Administration officials and Abernathy strongly denied both possibilities, but the rumors are emblematic of his centrality in this moment in the city’s history.

Abernathy said his relationship with Kenney hasn’t changed, despite rumors of discord.

“Oh, it’s fine. I would say, how’s anyone’s relationship with the mayor?” Abernathy said of his famously grumpy boss. “I’ve known Jim a long time. I know his moods. I know his personality pretty well. This has been really hard for all of us, and we’ve all had pretty s—ty days at times.”

» READ MORE: Philly Mayor Jim Kenney launched a statewide political group, fueling rumors of a run for governor

Abernathy has been criticized for withholding information related to the pandemic that other cities have made public, and for being caught off guard on the first day of the protests, when Outlaw acknowledged there were not enough officers in Center City.

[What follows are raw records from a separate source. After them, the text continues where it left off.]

Relations of Homo sapiens SYTL5 in Comparative Toxicogenomics Database, through Pathway Commons
Gene-to-gene relations here were derived automatically, often by joining two papers through a shared chemical. They need not mean that one gene acts on the other.

SYTL5 has its expression controlled by EGF [PMID 24758408]; ESR2 [PMID 20404318]; NOG [PMID 27188386].
SYTL5 is affected by 17beta-estradiol [PMID 19167446, 20404318, 20660070, 21185374, 24758408, 31614463]; CGP 52608 [PMID 28238834]; Enterolactone [PMID 19167446]; Licochalcone B [PMID 33647349]; N(alpha)-methyl-L-tryptophan [PMID 31054353]; O-methyleugenol [PMID 32234424]; Resveratrol [PMID 19167446]; S-(1,2-dichlorovinyl)-L-cysteine [PMID 35811015]; aflatoxin B1 [PMID 27153756]; all-trans-retinoic acid [PMID 21934132, 23830798]; benzo[a]pyrene [PMID 27901495, 32234424]; bis(2-ethylhexyl) phthalate [PMID 31163220]; cadmium atom [PMID 24376830]; carbamazepine [PMID 25979313]; cosmetic [PMID 33325755]; coumestrol [PMID 19167446]; cyclosporin A [PMID 27989131]; dorsomorphin [PMID 27188386]; flame retardant [PMID 33325755]; ivermectin [PMID 32959892]; lipopolysaccharide [PMID 35811015]; methylmercury chloride [PMID 23179753, 28001369]; perfluorooctanoic acid [PMID 33325755]; phenylmercury acetate [PMID 26272509, 27188386]; phytoestrogen [PMID 33325755].
SYTL5 is affected by plasticiser [PMID 33325755]; progesterone [PMID 20660070]; sodium arsenite [PMID 34032870, 37682722]; sunitinib [PMID 31533062]; trichostatin A [PMID 24935251]; valproic acid [PMID 23179753, 24383497, 25979313, 28001369]; vorinostat [PMID 26272509, 27188386].
SYTL5 is in a complex with RORA.
C186 65
organism not stated, Comparative Toxicogenomics Database, MeSH C090291

Interactions in context:
- C186 65 binds to and results in increased activity of F2R protein (PMID 22207716)
MNXR206482: reaction in the MetaNetX namespace

Reaction: hydrogencarbonate (MNXM1094693) [side 1] + pravastatin (MNXM680760) [side 2] = hydrogencarbonate (MNXM1094693) [side 2] + pravastatin (MNXM680760) [side 1]
Mass and charge balanced. Transport between compartments.
Compounds:
- hydrogencarbonate (MNXM1094693; chebi:17544), CHO3, charge -1, SMILES [H]OC(=O)[O-]
- pravastatin (MNXM680760; chebi:63660), C23H35O7, charge -1, SMILES CC[C@H](C)C(=O)O[C@H]1C[C@H](O)C=C2C=C[C@H](C)[C@H](CC[C@@H](O)C[C@@H](O)CC(=O)[O-])[C@H]21

The same reaction in each source database:
- VMH PVSOATPtu: Bicarbonate [cytosol] + pravastatin [extracellular] => Bicarbonate [extracellular] + pravastatin [cytosol]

“I was dumbfounded by how out of touch I truly was,” he later told city councilmembers. “And how I had underestimated the anger and rage and frustration of folks I’m hired to serve.”

While the protests have pushed the administration to prioritize some long-sought reforms, Abernathy, as one of the administration’s more moderate voices, is unlikely to come around on the protesters’ most sweeping demands, like significantly shrinking the police force.

When the administration was considering how to follow through on Kenney’s campaign promise to end stop-and-frisk policing, Abernathy sided with the Police Department, which promised to crack down on improper applications of the tactic, but said attempting to eliminate it wasn’t wise. Kenney abandoned his promise.

The protests, Abernathy said, have provided urgency to tackle racial justice more aggressively. The administration had already prioritized racial inequities in government services, but Abernathy said the protests made him realize that “didn’t go very deep, and it didn’t go very far.”

“We have a society and a system that doesn’t work for all people, and this is our moment,” Abernathy said. “We better not f— it up.”